I dati del rapporto di quest'anno coprono la regolamentazione in materia economica da giugno 2010 a maggio 2011. Le classifiche sulla buon riuscita nel “fare affari” hanno incluso (da quest'edizione) anche indicatori su come ottenere energia elettrica. Il rapporto rileva per esempio che ottenere un collegamento elettrico è più efficiente in Islanda, Germania, Taiwan, Cina, Hong Kong, Cina e Singapore.

La World Bank rende noto con un comunicato, che lo studio effettuato analizza le normative cui sono sottoposte le imprese nel ciclo della loro vita; non si spinge a esaminare tutti i fattori che possono incidere sull’attività di impresa, come ad esempio le valutazioni sulla sicurezza, sulla stabilità macroeconomica o sulla corruzione.
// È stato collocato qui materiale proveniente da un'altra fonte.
Methane metabolism - Burkholderia stagnalis
KEGG pathway bstg00680
Organism: Burkholderia stagnalis (Prokaryotes > Bacteria > Betaproteobacteria > Burkholderia)
Class: Metabolism > Energy metabolism

Methane is metabolized principally by methanotrophs and methanogens in the global carbon cycle. Methanotrophs consume methane as the only source of carbon, while methanogens produce methane as a metabolic byproduct. Methylotrophs, which are microorganisms that can obtain energy for growth by oxidizing one-carbon compounds, such as methanol and methane, are situated between methanotrophs and methanogens. Methanogens can obtain energy for growth by converting a limited number of substrates to methane under anaerobic conditions. Three types of methanogenic pathways are known: CO2 to methane, methanol to methane, and acetate to methane. Methanogens use 2-mercaptoethanesulfonate (CoM; coenzyme M) as the terminal methyl carrier in methanogenesis and have four enzymes for CoM biosynthesis. Coenzyme B-Coenzyme M heterodisulfide reductase (Hdr), requiring for the final reaction steps of methanogenic pathway, is divided into two types: cytoplasmic HdrABC in most methanogens and membrane-bound HdrED in Methanosarcina species. In methanotrophs and methyltrophs methane is oxidized to form formaldehyde, which is at the diverging point for further oxidation to CO2 for energy source and assimilation for biosynthesis. There are three pathways that convert formaldehyde to C2 or C3 compounds: serine pathway, ribulose monophosphate pathway, and xylulose monophosphate pathway. The first two pathways are found in prokaryotes and the third is found in yeast. As a special case of methylotrophs, various amines can be used as carbon sources in trimethylamine metabolism.

[Serine biosynthesis, glycerate-3P => serine (module M00020, complete in this genome)]
1. 3-Phospho-D-glycerate => 3-Phosphonooxypyruvate. 3-Phospho-D-glycerate + NAD+ <=> 3-Phosphonooxypyruvate + NADH + H+ (R01513, EC 1.1.1.95). Catalysed by D-3-phosphoglycerate dehydrogenase / 2-oxoglutarate reductase: WT74_16515.
2. 3-Phosphonooxypyruvate => O-Phospho-L-serine. O-Phospho-L-serine + 2-Oxoglutarate <=> 3-Phosphonooxypyruvate + L-Glutamate (R04173, EC 2.6.1.52). Catalysed by phosphoserine aminotransferase: WT74_05200.
3. O-Phospho-L-serine => L-Serine. O-Phospho-L-serine + H2O <=> L-Serine + Orthophosphate (R00582, EC 3.1.3.3). Catalysed by phosphoserine phosphatase: WT74_09340.

[Formaldehyde assimilation, serine pathway (module M00346, partly present)]
1. Glycine => L-Serine. 5,10-Methylenetetrahydrofolate + Glycine + H2O <=> Tetrahydrofolate + L-Serine (R00945, EC 2.1.2.1). Catalysed by glycine hydroxymethyltransferase: glyA (WT74_03920), glyA (WT74_30455).
2. L-Serine => Hydroxypyruvate. Reaction R00588. No gene of this genome is placed on this step.
3. Hydroxypyruvate => D-Glycerate. D-Glycerate + NAD+ <=> Hydroxypyruvate + NADH + H+ (R01388, EC 1.1.1.29). Catalysed by glycerate dehydrogenase: WT74_08750.
4. D-Glycerate => 2-Phospho-D-glycerate. Reaction R08572. No gene of this genome is placed on this step.
5. 2-Phospho-D-glycerate <=> Phosphoenolpyruvate. 2-Phospho-D-glycerate <=> Phosphoenolpyruvate + H2O (R00658, EC 4.2.1.11). Catalysed by enolase 1/2/3: eno (WT74_11010).
6. Phosphoenolpyruvate => Oxaloacetate. Orthophosphate + Oxaloacetate <=> H2O + Phosphoenolpyruvate + CO2 (R00345, EC 4.1.1.31). Catalysed by phosphoenolpyruvate carboxylase: WT74_12980.
7. Oxaloacetate => (S)-Malate. (S)-Malate + NAD+ <=> Oxaloacetate + NADH + H+ (R00342, EC 1.1.1.37). Catalysed by malate dehydrogenase: WT74_23990.
8. (S)-Malate => L-Malyl-CoA. Reaction R01256. No gene of this genome is placed on this step.
9. L-Malyl-CoA => Glyoxylate. Reaction R00473. No gene of this genome is placed on this step.
10. Glyoxylate => Glycine. Reaction R00588. No gene of this genome is placed on this step.

[Formaldehyde assimilation, xylulose monophosphate pathway (module M00344, partly present)]
1. Formaldehyde => Glycerone. Reaction R01440. No gene of this genome is placed on this step.
2. Glycerone => Glycerone phosphate. Reaction R01011. No gene of this genome is placed on this step.
3. Glycerone phosphate <=> D-Fructose 1,6-bisphosphate. D-Fructose 1,6-bisphosphate <=> Glycerone phosphate + D-Glyceraldehyde 3-phosphate (R01068, EC 4.1.2.13). Catalysed by fructose-bisphosphate aldolase, class I: WT74_30475; fructose-bisphosphate aldolase, class II: WT74_13945.
4. D-Fructose 1,6-bisphosphate => D-Fructose 6-phosphate. D-Fructose 1,6-bisphosphate + H2O <=> D-Fructose 6-phosphate + Orthophosphate (R00762, EC 3.1.3.11). Catalysed by fructose-1,6-bisphosphatase I: WT74_04985.

[Further reactions]
  Acetate <=> Acetyl phosphate. ATP + Acetate <=> ADP + Acetyl phosphate (R00315, EC 2.7.2.1). Catalysed by acetate kinase: WT74_27120, WT74_29395.
  Acetyl phosphate <=> Acetyl-CoA. Acetyl-CoA + Orthophosphate <=> CoA + Acetyl phosphate (R00230, EC 2.3.1.8). Catalysed by phosphate acetyltransferase: WT74_27115, WT74_29400.
  Acetate <=> Acetyl-CoA. ATP + Acetate + CoA <=> AMP + Diphosphate + Acetyl-CoA (R00235, EC 6.2.1.1). Catalysed by acetyl-CoA synthetase: WT74_06860, WT74_11580, WT74_16810, WT74_29950.
  (2R)-3-Sulfolactate => 3-Sulfopyruvate. (2R)-3-Sulfolactate + NAD+ <=> 3-Sulfopyruvate + NADH + H+ (R07136, EC 1.1.1.37). Catalysed by malate dehydrogenase: WT74_23990.
  D-Fructose 6-phosphate => D-Fructose 1,6-bisphosphate. ATP + D-Fructose 6-phosphate <=> ADP + D-Fructose 1,6-bisphosphate (R00756, EC 2.7.1.11). Catalysed by 6-phosphofructokinase 2: WT74_27075.
  L-Serine => 5,10-Methylenetetrahydromethanopterin. L-Serine + 5,6,7,8-Tetrahydromethanopterin <=> 5,10-Methylenetetrahydromethanopterin + Glycine + H2O (R09099, EC 2.1.2.1). Catalysed by glycine hydroxymethyltransferase: glyA.
  2-Phospho-D-glycerate <=> 3-Phospho-D-glycerate (R01518, EC 5.4.2.11). Catalysed by 2,3-bisphosphoglycerate-dependent phosphoglycerate mutase: gpmA (WT74_15125); 2,3-bisphosphoglycerate-dependent phosphoglycerate mutase: WT74_03365.
  Formate => CO2. Formate + NAD+ <=> H+ + CO2 + NADH (R00519, EC 1.17.1.9). Catalysed by formate dehydrogenase major subunit: WT74_05065, WT74_24340, WT74_24345, WT74_27245; formate dehydrogenase iron-sulfur subunit: WT74_05070, WT74_24350, WT74_27250; formate dehydrogenase subunit delta: WT74_05060; formate dehydrogenase subunit gamma: WT74_05075, WT74_24355.
  Pyruvate => Phosphoenolpyruvate. ATP + Pyruvate + H2O <=> AMP + Phosphoenolpyruvate + Orthophosphate (R00199, EC 2.7.9.2). Catalysed by pyruvate, water dikinase: WT74_10440.
  Methylamine => Formaldehyde. Methylamine + H2O + 2 Amicyanin <=> Formaldehyde + Ammonia + 2 Reduced amicyanin + 2 H+ (R00606, EC 1.4.9.1). Catalysed by methylamine dehydrogenase light chain: WT74_30205; methylamine dehydrogenase heavy chain: WT74_30220.
  Formaldehyde => Formate. Formaldehyde + NAD+ + H2O <=> Formate + NADH + H+ (R00604, EC 1.2.1.46). Catalysed by glutathione-independent formaldehyde dehydrogenase: WT74_30485.
  S-(Hydroxymethyl)glutathione => S-Formylglutathione. S-(Hydroxymethyl)glutathione + NAD+ <=> S-Formylglutathione + NADH + H+ (R06983, EC 1.1.1.284). Catalysed by S-(hydroxymethyl)glutathione dehydrogenase / alcohol dehydrogenase: WT74_13835.
  S-Formylglutathione => Formate. S-Formylglutathione + H2O <=> Formate + Glutathione (R00527, EC 3.1.2.12). Catalysed by S-formylglutathione hydrolase: WT74_13830.

[Compounds on the map]
CO2; Pyruvate; Acetyl-CoA; Acetate; Oxaloacetate; Glycine; Glyoxylate; Formate; L-Serine; Formaldehyde; Phosphoenolpyruvate; L-Tyrosine; D-Fructose 6-phosphate; Tetrahydrofolate; Glycerone phosphate; D-Glyceraldehyde 3-phosphate; Methanol; 5,10-Methylenetetrahydrofolate; (S)-Malate; Hydroxypyruvate; Glycerone; 3-Phospho-D-glycerate; D-Ribulose 5-phosphate; Methylamine; Acetyl phosphate; D-Xylulose 5-phosphate; CO; D-Glycerate; 2-Oxoadipate; D-Fructose 1,6-bisphosphate; Tyramine; Dimethylamine; Trimethylamine; Sulfoacetaldehyde; 2-Phospho-D-glycerate; Methanofuran; Coenzyme F420; Formylmethanofuran; O-Phospho-L-serine; S-Formylglutathione; N-Methyl-L-glutamate; Reduced coenzyme F420; Trimethylamine N-oxide; 5,6,7,8-Tetrahydromethanopterin; 5-Formyl-5,6,7,8-tetrahydromethanopterin; Methane; 3-Phosphonooxypyruvate; Coenzyme M; 2-(Methylthio)ethanesulfonate; 5,10-Methenyltetrahydromethanopterin; L-Malyl-CoA; 5,10-Methylenetetrahydromethanopterin; 5-Methyl-5,6,7,8-tetrahydromethanopterin; Coenzyme B; 5-Amino-6-(1-D-ribitylamino)uracil; Coenzyme M 7-mercaptoheptanoylthreonine-phosphate heterodisulfide; 3-Sulfopyruvate; D-arabino-Hex-3-ulose 6-phosphate; (2R)-O-Phospho-3-sulfolactate; (2R)-3-Sulfolactate; S-(Hydroxymethyl)glutathione; (R)-(Homo)2-citrate; 2-Oxopimelate; 2-Oxosuberate; 7-Oxoheptanoic acid; 7-Mercaptoheptanoic acid; 7-Mercaptoheptanoylthreonine; (-)-threo-Iso(homo)2-citrate; (R)-(Homo)3-citrate; (-)-threo-Iso(homo)3-citrate; 5-Methyl-H4SPT; Tetrahydrosarcinapterin; Coenzyme F420-3; Coenzyme F420-1; Coenzyme F420-0; 7,8-Didemethyl-8-hydroxy-5-deazariboflavin; (2S)-Lactyl-2-diphospho-5'-guanosine; (2S)-2-Phospholactate; cis-(Homo)2-aconitate; cis-(Homo)3-aconitate; gamma-Glutamyltyramine; (5-Formylfuran-3-yl)methyl phosphate; [5-(Aminomethyl)furan-3-yl]methyl phosphate; [5-(Aminomethyl)furan-3-yl]methyl diphosphate; (4-{4-[2-(gamma-L-Glutamylamino)ethyl]phenoxymethyl}furan-2-yl)methanamine; 5-Amino-5-(4-hydroxybenzyl)-6-(D-ribitylimino)-5,6-dihydrouracil; Dehydro coenzyme F420-0; Enolpyruvoyl-2-diphospho-5'-guanosine

[Modules complete in this genome]
  Serine biosynthesis, glycerate-3P => serine (M00020)

[Related pathways]
  Glycolysis / Gluconeogenesis; Pentose phosphate pathway; Glycine, serine and threonine metabolism; Lysine biosynthesis; Glyoxylate and dicarboxylate metabolism; Other carbon fixation pathways; Riboflavin metabolism; Folate biosynthesis; Nitrogen metabolism; Sulfur metabolism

Al primo posto della classifica generale del fare business in modo facile e trasparente c'è Singapore, seguito da Hong Kong, Cina, Nuova Zelanda, Stati Uniti e Danimarca, primo fra gli Stati europei. Regno Unito al settimo posto, Germania al 19esimo davanti al Giappone, 29esima la Francia. Indietro l'Italia: 87esima. Italia che sprofonda sempre di più nella graduatoria sulla facilità normativa di condurre una attività di impresa. La penisola digrada ulteriormente da un posizione già non esaltante, su 183 paesi totali si ritrova all’87esimo posto dall’83esimo dello scorso anno.

Un dato significativo emerge tra i diversi fattori normativi esaminati nello studio: l’Italia si vede assegnare i voti peggiori sulle procedure volte ad ottenere l’attuazione dei contratti.
E' infatti al 158esimo posto. Come da previsione vista l'assenza di riforme.

Per quanto riguarda il pagamento delle tasse è al 134esimo posto; 109esimo posto sull’approvvigionamento di elettricità. Sull’avvio di una attività è al 77esimo posto, sulle procedute dei permessi di costruzione al 96esimo, su quelle di registrazione della proprietà all’84esimo.
Anche l’accesso al credito la posizione dell’Italia non è confortante: 98esima. Meglio sul commercio con l’estero, 63esima.

A stare dietro di noi sono esclusivamente nazioni dell'Africa o in generale del terzo mondo. A fare peggio tra i Paesi avanzati o emergenti, solo l'India (penultima).

Unica nota positiva tra questi parametri di valutazione sono le procedure di insolvenza sui pagamenti: siamo al 30esimo posto.

Trattandosi di una graduatoria che riguarda il quadro normativo, e non la mera competitività delle imprese, anche all’87esimo posto l’Italia risulta in una posizione migliore di due tra i maggiori paesi emergenti, la Cina, che è 91esima, e l’India 132esima. Fanalino di coda dell’edizione 2012 del rapporto è il Ciad, preceduto dalla Repubblica Centro Africana e dalla Repubblica del Congo.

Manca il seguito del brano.